Que esta soy yo, y ya está,
y ese eres tú, y ya está,
y ya no hay nada más que esperar.

Y así, sin esperas vanas,
ni ilusiones fatuas,
ni agobios aplazados,
ni rifas para la decepción,
elegir aquí y ahora
y nada más,
elegir quedarse,
elegir respirar,
elegir aceptarse
y aceptarte
y elegir nada más
y elegir intentar.

Y entonces
y solo entonces
empezar a amar.
O al menos intentarlo.

Porque el amor que busca
o espera del otro
algo que todavía no es,
no es amor.
Es vanidad.


Y porque como decía Rosa Montero,
"El amor es una mentira, pero funciona"

Maravillosa voz la de Nelly Furtado.

martes, 24 de noviembre de 2009

Recuérdame


"Recuérdame...
soy la que tuvo tus hijos"

De todos aquellos para los que hubo un tiempo que fuiste tanto,
¿cuántos se acordarán
quizás
todavía,
aunque sea solo un rato de vez en cuando
de ti?

¿Y de cuántos tú te acuerdas sin pedirlo
aunque solo sea alguna vez?

¿Ha perdido tu memoria algún rastro
y el tuyo se ha perdido
tal vez
en alguna memoria?

¿Cuánto de lo vivido ha dejado algo
y cuánto se ha vuelto
irrecuperable
como si no hubiese sucedido
nunca jamás?

¿Cuántos de aquellos incendios
no fueron más que fuegos fatuos?
¿Cuántas de aquellas ilusiones
no fueron más que pura ilusión?
¿Cuánto no tuvo
finalmente
sentido
y no mereció ni pena?

¿Cuántos dolores de aquellos 
no encontraron recompensa,
ni página, ni marco,
ni aniversario,
ni mención?

¿Cuánto hemos ido perdiendo por el camino?
¿Cuánto de lo que fuimos ya no es?
¿De cuantos de nuestros errores no podemos ya ni arrepentirnos?

¿De quién te acuerdas que de ti no se acuerda?
¿A quién has olvidado y de ti no se olvidó?

¿Por dónde discurre ahora el trayecto
que parecía abrirse ante ti tan claro?

¿Cuántas lágrimas se evaporaron
sin dejar de su tristeza un rastro?
¿Cuantos amores se escurrieron
y el tiempo,
-solo el tiempo,
el tiempo solo-
sepultó
las huellas todas de su paso?

¿Cuántos?

¿Tantos?

jueves, 19 de noviembre de 2009

Noches



"¡Anda, níña, busca felices noches para felices días!"

W. Shakespeare: Romeo y Julieta

Siempre me han gustado las noches, y siempre he sido lo que algunos no sé si psicólogos o "cronobiólogos" de esos que estudian los ritmos vitales denominan "un búho"; es decir, una persona que en la noche está en su mejor momento.

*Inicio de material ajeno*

One subsystem of Model Exported from COBRA Toolbox (emilpaulitz/PCM), a genome-scale metabolic model of Arabidopsis thaliana: 5 reactions and 6 genes.

- H2O, water + N-Acetylornithine → Acetate + L-Ornithine + H+, proton in the chloroplast. N2-acetyl-L-ornithine amidohydrolase (EC 3.5.1.14, 3.5.1.16), encoded by Potri.001G143200 or Potri.003G091100. Evidence and GPR from Uniprot or BRENDA
- alpha-Ketoglutarate, 2-Oxoglutarate + H+, proton + N-Acetylornithine ⇌ Glutamate + N-Acetyl-L-glutamate 5-semialdehyde in the chloroplast. N2-Acetyl-L-ornithine:2-oxoglutarate aminotransferase (EC 2.6.1.11), encoded by T459_00375.
- [FA0705] CoA 2:0 [Acetyl coenzyme A] + Glutamate + H+, proton ⇌ CoA + N-Acetyl-L-glutamate in the chloroplast. acetyl-CoA:L-glutamate N-acetyltransferase (EC 2.3.1.1), encoded by AT2G37500 or NAGS2 or NAGS1.
- Adenosine 5-triphosphate + H+, proton + N-Acetyl-L-glutamate ⇌ Adenosine 5-diphosphate + N-Acetyl-L-glutamate 5-phosphate in the chloroplast. ATP:N-acetyl-L-glutamate 5-phosphotransferase (EC 2.7.2.8), no gene assigned.
- NADP+ + Orthophosphate + H+, proton + N-Acetyl-L-glutamate 5-semialdehyde ⇌ NADPH + N-Acetyl-L-glutamate 5-phosphate in the chloroplast. N-acetyl-L-glutamate-5-semialdehyde:NADP+ 5-oxidoreductase (phosphrylating) (EC 1.2.1.38), no gene assigned.

Genes: T459_00375, AT2G37500, NAGS2, NAGS1, Potri.001G143200, Potri.003G091100

Subsystem: MetaCyc:L-ornithine biosynthesis I
Anaplerotic Reactions in Pseudomonas putida KT2440
Subsystem of cdm-EX_zn2_e1-no_metals_zincContext_Model (extrevaro/e-merlin), a genome-scale metabolic model of Pseudomonas putida KT2440. It holds 4 reactions and 5 genes.
The model file names no subsystems; reactions are grouped by the subsystem or pathway that their identifiers have in BiGG, VMH, KEGG or MetaCyc.

1. Malic enzyme (NADP) (ME2), EC 1.1.1.40
   L-Malate + Nicotinamide adenine dinucleotide phosphate => CO2 + Nicotinamide adenine dinucleotide phosphate - reduced + Pyruvate  (cytosol)
   Genes: PP_5085

2. Inorganic diphosphatase (PPA), EC 3.6.1.1
   H2O + Diphosphate => H+ + 2 Phosphate  (cytosol)
   Genes: PP_0538 or PP_1620 or PP_5216

3. Inorganic triphosphatase (PPA2), EC 3.6.1.25
   H2O + Inorganic triphosphate => H+ + Phosphate + Diphosphate  (cytosol)
   Genes: PP_5216

4. Phosphoenolpyruvate carboxykinase (PPCK), EC 4.1.1.49
   ATP C10H12N5O13P3 + Oxaloacetate => ADP C10H12N5O10P2 + CO2 + Phosphoenolpyruvate  (cytosol)
   Genes: PP_0253
16bestgem Ectocarpus sp7: L-methionine salvage from L-homocysteine
Organism: Ectocarpus
3 reactions and 10 genes.

1. Trimethylaminoacetate:L-homosysteine S-methyltransferase
   L-homocysteine + glycine betaine → L-methionine + N,N-dimethylglycine  (cytosol)
   Genes: Ec_11_005000_2 and Ec_11_005000_3 and Ec_11_005000_1

2. 5-Methyltetrahydrofolate:L-homocysteine S-methyltransferase
   a 5-methyltetrahydrofolate + L-homocysteine → L-methionine + a tetrahydrofolate  (cytosol)
   Genes: (Ec_06_000970_1) or (Ec_28_003190_1)

3. Homocysteine Methyltransferase
   S-methyl-L-methionine + L-homocysteine → H+ + 2 L-methionine  (cytosol)
   Genes: (Ec_11_005000_2 and Ec_11_005000_3 and Ec_11_005000_1) or (Ec_11_003250_1) or (Ec_10_000380_1) or (Ec_10_000390_1) or (Ec_20_002550_1) or (Ec_10_000400_1) or (Ec_10_000380_1 and Ec_10_000390_1) or (Ec_10_000380_1 and Ec_10_000390_1 and Ec_20_002550_1)

Genes: Ec_11_005000_2, Ec_11_005000_3, Ec_11_005000_1, Ec_06_000970_1, Ec_28_003190_1, Ec_11_003250_1, Ec_10_000380_1, Ec_10_000390_1, Ec_20_002550_1, Ec_10_000400_1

Siempre he remoloneado para irme a la cama, y de niña, que me dejaran trasnochar, aunque fuera en casa viendo la tele, era de las cosas que más me gustaban. Si no era una de esas escasas ocasiones afortunadas, y me mandaban a la cama a pesar de las protestas, como durante años compartí habitación con mis hermanos, era siempre el momento de la reconciliación, las charlas en voz bajita y los juegos "de rol" susurrados a golpe de imaginación. Y solían terminar con el cabreo de mamá, claro.

Desde muy joven siempre me cundió más estudiar por la noche que en cualquier otro momento, y mis épocas de agobio escolar han sido épocas de trasnochar, apurando hasta los penúltimos cinco minutos más, y de despertar doloroso a la hora de siempre, que por desgracia no podía cambiar. Y para mí, leer no es lo mismo cuando no es por la noche.

Pero mi gran descubrimiento de la noche fue, claro está, al empezar a salir. He sido tremendamente nocturna. He apurado noches, y las he llegado a juntar una tras otra (y tras otra y tras otra, incluso), y muchos de los momentos más divertidos, locos, emotivos o trascendentales de mi juventud han tenido lugar o están ligados a la noche. De noche me he enamorado, claro, e incluso me he tenido que desenamorar. Conozco la noche, y sus cebos, y sus ventajas, y sus encantos, y sus peligros, y sus trampas, y sus engaños. Y su final.

Aún ahora, en que al fin era verdad "que la vida iba en serio" y  llega la edad vencedora, que yo creí que no iba a llegar nunca, intentando convencerme, tozuda y elocuente, de que la noche no es para mí (al menos no todas las noches, como antes), sigo paladeando esas noches de cenitas y copas, aunque cada vez me atraiga más que sean en casa, la verdad. Pero hay días felices que siguen estando ligados a noches felices.

Aunque esto de madrugar a la fuerza hace que los días felices requieran, de forma impepinable, una noche feliz de plácido y profundo sueño, lo más largo posible, que nunca es demasiado. Porque sigo remoloneando para irme a dormir. Y porque ya lo dice el dicho: que la cabra tira al monte, y el búho, a la noche, por mucho que se quiera domesticar.